La 2ème pièce au programme, le Concerto pour violon n°1 de Max Bruch, apparaît beaucoup plus consensuelle et est même devenue un incontournable du répertoire violonistique. Dans quelle direction comptez-vous diriger le soliste Daniel Lozakovich ?

La meilleure partie de mon travail, c’est que je rencontre énormément de musiciennes et musiciens différents — c’est pour moi le moment où j’écoute et où j’essaie d’être le partenaire de musique de chambre le plus attentif et le plus soutenant possible, apprenant et absorbant chaque fois de nouvelles idées sur les multiples manières d’interpréter une partition.

En pièce finale, vous dirigerez la Symphonie n°4 de Schubert, dite « Tragique », qui a elle aussi connu un destin contrarié. Composée en 1816 à 19 ans, elle ne sera jouée que 21 ans après la mort du compositeur. Ressent-on cette noirceur dans la pièce ? Êtes-vous attirée par les œuvres « maudites » ?

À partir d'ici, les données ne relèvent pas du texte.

Clusters of the STRING functional association network
Organism: Nocardia seriolae
Each line gives the genes, then the name.

APA96177.1, APA96180.1, APB00679.1, APB00680.1, APB00681.1 -> Mixed, incl. Protein of unknown function DUF6153, and Iron coordination entity transport
lipA, lipB, APA97220.1, lipB-2, APA98013.1, APA98014.1, APA99006.1, APA99007.1, APA99008.1, APA99009.1, APB00928.1, APB00929.1, APB01191.1, APB01321.1, APB01322.1 -> Mixed, incl. Protein lipoylation, and XMP salvage
lipA, lipB, APA97220.1, lipB-2, APA99006.1, APA99007.1, APA99008.1, APA99009.1, APB01321.1, APB01322.1 -> Mixed, incl. Protein lipoylation, and XMP salvage
lipA, lipB, APA97220.1, lipB-2, APA99009.1 -> Protein lipoylation, and XMP salvage
APA98013.1, APA98014.1, APB00928.1, APB00929.1, APB01191.1 -> Mixed, incl. Asparagine synthase, and Purine nucleobase transport
APA96325.1, APA96326.1, APA96327.1, APA96328.1, APA96329.1, APA96995.1, APA97002.1, APA97003.1, APA97004.1, APA97005.1, APA97006.1, APA97453.1, APA97454.1, APA97455.1, APA97456.1 -> Mixed, incl. Cytokinesis, and C4-dicarboxylate anaerobic carrier
APA96325.1, APA96326.1, APA96327.1, APA96328.1, APA96329.1 -> C4-dicarboxylate anaerobic carrier, and Cytokinesis
APA97002.1, APA97003.1, APA97004.1, APA97005.1, APA97006.1 -> Mixed, incl. Endosomal/lysosomal proton channel TMEM175-like, and SOS response
APA94106.1, APA94107.1, APA94112.1, APA95420.1, APA95422.1, APA95423.1, pepE, APA96592.1, APA96593.1, APA96717.1, APA96718.1, APA96795.1, APA96796.1, APA96853.1, APA96854.1, APA96855.1, APA96856.1, APA98160.1, APA98161.1, APA98162.1, APA98237.1, APA98238.1, APA98239.1, APA98539.1, APA98540.1, APA98541.1, APA98565.1, APA98623.1, APA98624.1, APA98625.1, APA98626.1, APA98627.1, APA98628.1, APA98629.1, APA98981.1, APA98982.1, APA98983.1, APA99085.1, APA99274.1, APA99275.1, APA99276.1, APA99296.1, APB00815.1, APB01875.1, APB01876.1 -> Mostly uncharacterized, incl. Transcription regulator PadR, N-terminal, and MerR-type HTH domain
APA94106.1, APA94107.1, APA94112.1, APA95420.1, APA95422.1, APA95423.1, pepE, APA96592.1, APA96593.1, APA96717.1, APA96718.1, APA96795.1, APA96796.1, APA96853.1, APA96854.1, APA96855.1, APA96856.1, APA98160.1, APA98161.1, APA98162.1, APA98237.1, APA98238.1, APA98239.1, APA98539.1, APA98540.1, APA98541.1, APA98565.1, APA98981.1, APA98982.1, APA98983.1, APA99085.1, APA99274.1, APA99275.1, APA99276.1, APA99296.1, APB00815.1, APB01875.1, APB01876.1 -> Mostly uncharacterized, incl. Transcription regulator PadR, N-terminal, and MerR-type HTH domain
APA95420.1, APA95422.1, APA95423.1, pepE, APA96795.1, APA96796.1, APA98160.1, APA98161.1, APA98162.1, APA98237.1, APA98238.1, APA98239.1, APA98981.1, APA98982.1, APA98983.1, APA99085.1, APA99274.1, APA99275.1, APA99276.1, APB00815.1 -> Mixed, incl. Transcription regulator PadR, N-terminal, and Peptidase family S51
APA95420.1, APA95422.1, APA95423.1, pepE, APA98981.1, APA98982.1, APA98983.1, APA99085.1, APA99274.1, APA99275.1, APA99276.1, APB00815.1 -> Mixed, incl. Transcription regulator PadR, C-terminal, and Peptidase family S51
APA98983.1, APA99085.1, APA99274.1, APA99275.1, APA99276.1, APB00815.1 -> Transcription regulator PadR, C-terminal, and Protein import
APA96795.1, APA96796.1, APA98160.1, APA98161.1, APA98162.1 -> Mixed, incl. Lipid degradation, and Glyoxalase I, conserved site
APA94106.1, APA94107.1, APA94112.1, APA96592.1, APA96593.1, APA96717.1, APA96718.1, APA98539.1, APA98540.1, APA98541.1, APA98565.1, APA99296.1, APB01875.1, APB01876.1 -> Mixed, incl. MerR-type HTH domain, and HIT domain
APA94107.1, APA94112.1, APA96592.1, APA96593.1, APA98541.1 -> MerR-type HTH domain, and UbiC transcription regulator-associated
APA95194.1, fabF, fabI, mabA, APB00027.1, APB00070.1 -> Fatty acid biosynthesis, and Beta-ketoacyl synthase
APA96717.1, APA96718.1, APA98539.1, APA98540.1, APA98565.1, APA99296.1 -> Mixed, incl. HIT domain, and SnoaL-like domain
APA98623.1, APA98624.1, APA98625.1, APA98626.1, APA98627.1 -> Mixed, incl. Nitronate monooxygenase, and NUDIX hydrolase, conserved site
APA94359.1, APA94754.1, APA95523.1, APA95877.1, APA95884.1, APA95983.1, APA96037.1, APA96038.1, dkgA, APA96224.1, APA96225.1, APA96226.1, APA96227.1, APA96228.1, APA96229.1, APA96230.1, APA96231.1, APA96232.1, APA96467.1, xynA, APA96571.1, APA96572.1, APA96905.1, APA96906.1, APA97293.1, APA97294.1, APA97295.1, APA97898.1, APA98808.1, APA98809.1, APA99412.1, APB00192.1, APB00193.1, APB00559.1, APB00560.1, APB00561.1, APB01075.1, APB01076.1, APB01077.1, APB01078.1, APB01549.1, APB01550.1 -> Mixed, incl. GDSL-like Lipase/Acylhydrolase family, and Glycosidase
APA94359.1, APA94754.1, APA95523.1, APA95877.1, APA95884.1, APA95983.1, APA96037.1, APA96038.1, dkgA, APA96224.1, APA96225.1, APA96226.1, APA96227.1, APA96228.1, APA96229.1, APA96230.1, APA96231.1, APA96232.1, APA96467.1, xynA, APA96571.1, APA96572.1, APA96905.1, APA96906.1, APA97898.1, APA98808.1, APA98809.1, APA99412.1, APB00192.1, APB00193.1, APB01075.1, APB01076.1, APB01077.1, APB01078.1, APB01549.1, APB01550.1 -> Mixed, incl. GDSL-like Lipase/Acylhydrolase family, and Glycosidase
APA94359.1, APA94754.1, APA95523.1, APA95877.1, APA95884.1, APA95983.1, APA96467.1, xynA, APA96571.1, APA96572.1, APA96905.1, APA96906.1, APA97898.1, APA98808.1, APA98809.1, APA99412.1, APB00193.1, APB01075.1, APB01076.1, APB01077.1, APB01078.1, APB01549.1, APB01550.1 -> Mixed, incl. GDSL-like Lipase/Acylhydrolase family, and Domain of unknown function DUF255
APA94359.1, APA94754.1, APA95523.1, APA95877.1, APA95884.1, APA95983.1, APA96467.1, xynA, APA96905.1, APA96906.1, APA97898.1, APA98808.1, APA98809.1, APA99412.1, APB00193.1, APB01549.1, APB01550.1 -> Mixed, incl. GDSL-like Lipase/Acylhydrolase family, and Domain of unknown function DUF255
APA94359.1, APA94754.1, APA95523.1, APA95877.1, APA95884.1, APA95983.1, APA96467.1, xynA, APA97898.1, APA99412.1, APB00193.1 -> Mixed, incl. Domain of unknown function DUF255, and SGNH hydrolase-type esterase domain
APA94754.1, APA95877.1, APA95884.1, APA95983.1, xynA, APA99412.1 -> Mixed, incl. Domain of unknown function DUF255, and Polysaccharide degradation
APA94359.1, APA95523.1, APA96467.1, APA97898.1, APB00193.1 -> 1, 4-beta cellobiohydrolase, and Streptomyces scabies esterase-like
APA96571.1, APA96572.1, APB01075.1, APB01076.1, APB01077.1, APB01078.1 -> Streptomyces scabies esterase-like, and Carboxypeptidase regulatory-like domain
dkgA, APA96224.1, APA96225.1, APA96226.1, APA96227.1, APA96228.1, APA96229.1, APA96230.1, APA96231.1, APA96232.1, APB00192.1 -> Mixed, incl. Streptomyces scabies esterase-like, and Aldo/keto reductase, conserved site
APA96229.1, APA96230.1, APA96231.1, APA96232.1, APB00192.1 -> Streptomyces scabies esterase-like, and Acyltransferase family
dkgA, APA96224.1, APA96225.1, APA96226.1, APA96227.1 -> Mixed, incl. Aldo/keto reductase, conserved site, and Histidine phosphatase superfamily
APA94855.1, APA95016.1, APA95177.1, APA95178.1, APA96455.1, APA96807.1, APA96808.1, APA96809.1, APA96810.1, APA97188.1, APA97229.1, APA97230.1, APA97231.1, APA97232.1, APA97233.1, APA98246.1, APB00189.1, APB00190.1, APB01263.1, APB01264.1, APB01265.1, APB01266.1, APB01267.1, APB01498.1, APB01499.1, APB01500.1, APB01501.1, APB01503.1, APB01504.1, APB01612.1, APB01613.1 -> Mixed, incl. Proteins of 100 residues with WXG, and Metallopeptidase, catalytic domain superfamily
APA94855.1, APA95016.1, APA95177.1, APA95178.1, APA96455.1, APA96807.1, APA96808.1, APA96809.1, APA96810.1, APA97188.1, APA98246.1, APB00189.1, APB00190.1, APB01263.1, APB01264.1, APB01265.1, APB01266.1, APB01267.1, APB01498.1, APB01499.1, APB01500.1, APB01501.1, APB01503.1, APB01504.1, APB01612.1, APB01613.1 -> Mixed, incl. Proteins of 100 residues with WXG, and Metallopeptidase, catalytic domain superfamily
APA94855.1, APA95016.1, APA95177.1, APA95178.1, APA96455.1, APA97188.1, APA98246.1, APB01498.1, APB01499.1, APB01500.1, APB01501.1, APB01503.1, APB01504.1, APB01612.1, APB01613.1 -> Mixed, incl. Peptidase M13, and Proteins of 100 residues with WXG
APA94855.1, APB01498.1, APB01499.1, APB01500.1, APB01501.1, APB01503.1, APB01504.1 -> Mixed, incl. Proteins of 100 residues with WXG, and FtsK domain
APA95177.1, APA95178.1, APA98246.1, APB01612.1, APB01613.1 -> Peptidase M13, and Protein of unknown function DUF1707
APB01263.1, APB01264.1, APB01265.1, APB01266.1, APB01267.1 -> Mixed, incl. Peptidase, metallopeptidase, and Domain of unknown function DUF2235
APA97229.1, APA97230.1, APA97231.1, APA97232.1, APA97233.1 -> Type VII secretion system ESAT-6-like, and Molecular transducer activity
pccB, pccA, argK, APA98904.1, APA98905.1, pycA, accC, APB01111.1, mce, icmF, APB01323.1, accA -> Carboxyl transferase domain, and Methylmalonyl-CoA mutase
APA97125.1, APA97126.1, APA97127.1, APA97131.1, APA97132.1, APA97133.1, APA97134.1 -> Mostly uncharacterized, incl. Isomerase activity
pccB, pccA, pycA, accC, mce, APB01323.1, accA -> Acetyl-CoA carboxylase, and Glyoxalase-like domain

Schubert n’a jamais entendu l’une de ses symphonies interprétée par un orchestre complet de son vivant. Pourtant, je ressens dans ses œuvres une chaleur et une humanité telles — bien au-delà de son seul répertoire orchestral — qu’il devait sûrement être une âme optimiste.
La Quatrième est sa seule symphonie (complète) en mode mineur, et les mouvements extérieurs sont plutôt dramatiques dans leur expression. Mais pour moi, le cœur de l’œuvre est le magnifique mouvement lent en la bémol majeur. Du Schubert au sommet de son art : cela pourrait être un mouvement de sonate pour piano ou un Lied sans paroles.